North London is where the Cypriot community flourished. This was old school of a different kind with second and third generation youngsters driving lowered cars with music blasting through the speakers.

London Greek Radio still has its studios up in North London and I SWEAR TO GOD, they used to have a show called “Fellow émigrés who left us” where listeners could commemorate their dead loved ones. I was FASCINATED by this show as the format was also like a tiny history of the Cypriot community in London. It was always something like “Our fellow émigré Androula Kyprou has departed this vale of tears on the 21st of February after a battle with a long illness. She leaves behind her husband of 60 years, Pampos Kyprou, her daugher Chrystalla, her son in law Kostas, her son Andros, his wife Polla, her grandson Melis and his wife Samantha”. Did you see it? As the generations changed, someone from another culture always married into the family.
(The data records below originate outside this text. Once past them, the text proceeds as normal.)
Sn-glycerol-3-phosphoethanolamine transport via ABC system (periplasm) | ATP [cytosol] + Sn-Glycero-3-phospho-1-inositol [periplasm] + H2O [cytosol] -> ADP [cytosol] + Sn-Glycero-3-phospho-1-inositol [cytosol] + H+ [cytosol] + Phosphate [cytosol] | several | - | (k141_26_10 and k141_9_14) or (k141_42_119 and k141_9_14) or (k141_62_49 and k141_9_14 and k141_9_30) | -
Sn-glycerol-3-phosphoserine transport via ABC system (periplasm) | ATP [cytosol] + Glycerophosphoserine [periplasm] + H2O [cytosol] -> ADP [cytosol] + Glycerophosphoserine [cytosol] + H+ [cytosol] + Phosphate [cytosol] | several | - | (k141_26_10 and k141_9_14) or (k141_42_119 and k141_9_14) or (k141_62_49 and k141_9_14 and k141_9_30) | -
D-galactose transport via ABC system (periplasm) | ATP [cytosol] + D-Galactose [periplasm] + H2O [cytosol] -> ADP [cytosol] + D-Galactose [cytosol] + H+ [cytosol] + Phosphate [cytosol] | several | 3.6.3.17 | k141_41_2 or (k141_26_64 and k141_26_65) or (k141_26_64 and k141_41_2) or (k141_41_1 and k141_41_2 and k141_41_4) or (k141_41_1 and k141_41_2 and k141_41_3 and k141_41_4) | -
D-galactose transport in via proton symport (periplasm) | D-Galactose [periplasm] + H+ [periplasm] -> D-Galactose [cytosol] + H+ [cytosol] | several | - | k141_26_2 | -
D-glucose transport via ABC system (periplasm) | ATP [cytosol] + D-Glucose [periplasm] + H2O [cytosol] -> ADP [cytosol] + D-Glucose [cytosol] + H+ [cytosol] + Phosphate [cytosol] | several | 3.6.3.17 | k141_41_2 or (k141_26_64 and k141_26_65) or (k141_26_64 and k141_41_2) or (k141_28_131 and k141_9_14) | -
D-glucose transport via PEP:Pyr PTS (periplasm) | D-Glucose [periplasm] + Phosphoenolpyruvate [cytosol] -> D-Glucose 6-phosphate [cytosol] + Pyruvate [cytosol] | several | - | k141_28_119 | -
D-glucose transport in via proton symport (periplasm) | D-Glucose [periplasm] + H+ [periplasm] -> D-Glucose [cytosol] + H+ [cytosol] | several | - | k141_26_2 | -
L-glutamine transport via ABC system (periplasm) | ATP [cytosol] + L-Glutamine [periplasm] + H2O [cytosol] -> ADP [cytosol] + L-Glutamine [cytosol] + H+ [cytosol] + Phosphate [cytosol] | several | 3.6.3.21 | (k141_36_32 and k141_80_3) or (k141_41_16 and k141_62_101) or (k141_36_33 and k141_41_16 and k141_62_101) or (k141_36_33 and k141_62_101 and k141_80_3) | -
Glutarate reversible transport via symport  periplasm | Glutarate [periplasm] + H+ [periplasm] -> Glutarate [cytosol] + H+ [cytosol] | several | - | k141_41_23 | -
L-glutamate transport via ABC system (periplasm) | ATP [cytosol] + L-Glutamate [periplasm] + H2O [cytosol] -> ADP [cytosol] + L-Glutamate [cytosol] + H+ [cytosol] + Phosphate [cytosol] | several | 3.6.3.21 | (k141_41_14 and k141_41_16) or (k141_41_16 and k141_62_100) or (k141_36_33 and k141_41_14 and k141_41_16) or (k141_41_14 and k141_41_16 and k141_62_100) | -
Glyceraldehyde facilitated diffusion (periplasm) | D-Glyceraldehyde [periplasm] <-> D-Glyceraldehyde [cytosol] | several | - | k141_28_118 | -
Sn-Glycerol 3-phosphate transport via ABC system (periplasm) | ATP [cytosol] + Glycerol 3-phosphate [periplasm] + H2O [cytosol] -> ADP [cytosol] + Glycerol 3-phosphate [cytosol] + H+ [cytosol] + Phosphate [cytosol] | several | 3.6.3.20 | (k141_26_10 and k141_9_14) or (k141_42_119 and k141_9_14) or (k141_62_49 and k141_9_14 and k141_9_30) | -
Glycerol transport via channel (periplasm) | Glycerol [cytosol] <-> Glycerol [periplasm] | several | - | k141_28_118 or spontaneous | -
Guanine transport in via proton symport (periplasm) | Guanine [periplasm] + H+ [periplasm] -> Guanine [cytosol] + H+ [cytosol] | several | - | k141_43_81 or k141_52_45 | -
Guanine transport via diffusion (periplasm) | Guanine [periplasm] <-> Guanine [cytosol] | several | - | k141_43_81 or k141_67_43 | -
H2O transport via diffusion (periplasm) | H2O [periplasm] <-> H2O [cytosol] | several | - | k141_28_118 or k141_62_17 or spontaneous | -
Mercury  Hg2  transport via diffusion  periplasm to cytoplasm | Mercury charged 2 [periplasm] -> Mercury charged 2 [cytosol] | several | - | - | -
L-histidine transport via ABC system (periplasm) | ATP [cytosol] + H2O [cytosol] + L-Histidine [periplasm] -> ADP [cytosol] + H+ [cytosol] + L-Histidine [cytosol] + Phosphate [cytosol] | several | 3.6.3.21 | k141_62_100 or (k141_62_100 and k141_80_3) or (k141_36_33 and k141_41_14 and k141_41_16) or (k141_41_15 and k141_62_100 and k141_80_3) or (k141_26_93 and k141_26_94 and k141_26_95 and k141_26_96) | -
L-histidine reversible transport via proton symport (periplasm) | H+ [periplasm] + L-Histidine [periplasm] -> H+ [cytosol] + L-Histidine [cytosol] | several | - | k141_70_29 | -
L-homoserineserine efflux via proton symport | H+ [periplasm] + L-Homoserine [cytosol] -> H+ [cytosol] + L-Homoserine [periplasm] | several | - | k141_43_61 | -
Hypoxanthine transport in via proton symport (periplasm) | H+ [periplasm] + Hypoxanthine [periplasm] -> H+ [cytosol] + Hypoxanthine [cytosol] | several | - | k141_43_81 | -
Hypoxanthine transport (periplasm) | Hypoxanthine [periplasm] <-> Hypoxanthine [cytosol] | several | - | k141_43_81 | -
Isocitrate transport in via proton symport | H+ [periplasm] + Isocitrate [periplasm] -> H+ [cytosol] + Isocitrate [cytosol] | several | - | k141_67_59 | -
L-lysine transport via ABC system (periplasm) | ATP [cytosol] + H2O [cytosol] + L-Lysine [periplasm] -> ADP [cytosol] + H+ [cytosol] + L-Lysine [cytosol] + Phosphate [cytosol] | several | 3.6.3.21 | k141_62_100 or (k141_36_32 and k141_41_16) or (k141_36_32 and k141_80_3) or (k141_62_100 and k141_80_3) or (k141_62_100 and k141_80_3 and k141_80_4) or (k141_36_32 and k141_36_35 and k141_41_13 and k141_80_3) | -
L-lysine transport in via proton symport (periplasm) | H+ [periplasm] + L-Lysine [periplasm] -> H+ [cytosol] + L-Lysine [cytosol] | several | - | k141_48_40 | -
Maltohexaose transport via ABC system (periplasm) | ATP [cytosol] + H2O [cytosol] + Maltohexaose [periplasm] -> ADP [cytosol] + H+ [cytosol] + Maltohexaose [cytosol] + Phosphate [cytosol] | several | - | (k141_18_8 and k141_9_14) or (k141_26_77 and k141_9_14) | -
Maltose transport via ABC system (periplasm) | ATP [cytosol] + H2O [cytosol] + Maltose [periplasm] -> ADP [cytosol] + H+ [cytosol] + Maltose [cytosol] + Phosphate [cytosol] | several | 3.6.3.19 | (k141_18_8 and k141_9_14) or (k141_26_77 and k141_9_14) | -
Maltose transport via PEP:Pyr PTS (periplasm) | Maltose [periplasm] + Phosphoenolpyruvate [cytosol] -> Maltose 6'-phosphate [cytosol] + Pyruvate [cytosol] | several | - | k141_28_119 | -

You might think I’m making fun but I am decidedly not. The people who can afford to make fun at that stuff are the people who came to London recently and are spoiled by the abundance of Greek coffee shops, restaurants, souvlaki places and delis – all the result of the Greek financial crisis, pushing people abroad. Greece’s loss was our gain, I’ve eaten spectacular Greek food in London (at Mazi if you must know) and even 20 years ago that would have been unheard of.

The pre-existing diaspora community maintained a core of Greek and Cypriot places for the decades that preceded the nouveaux Greeks descending into London poo-pooing on the North London churches or the incredibly yummy koupes in the Cypriot delis. And for all the pretentiousness that I know for a fact I had (possibly still have) I’ve found so much support in all the Greek and Cypriot old school places, when I missed something from the old homeland.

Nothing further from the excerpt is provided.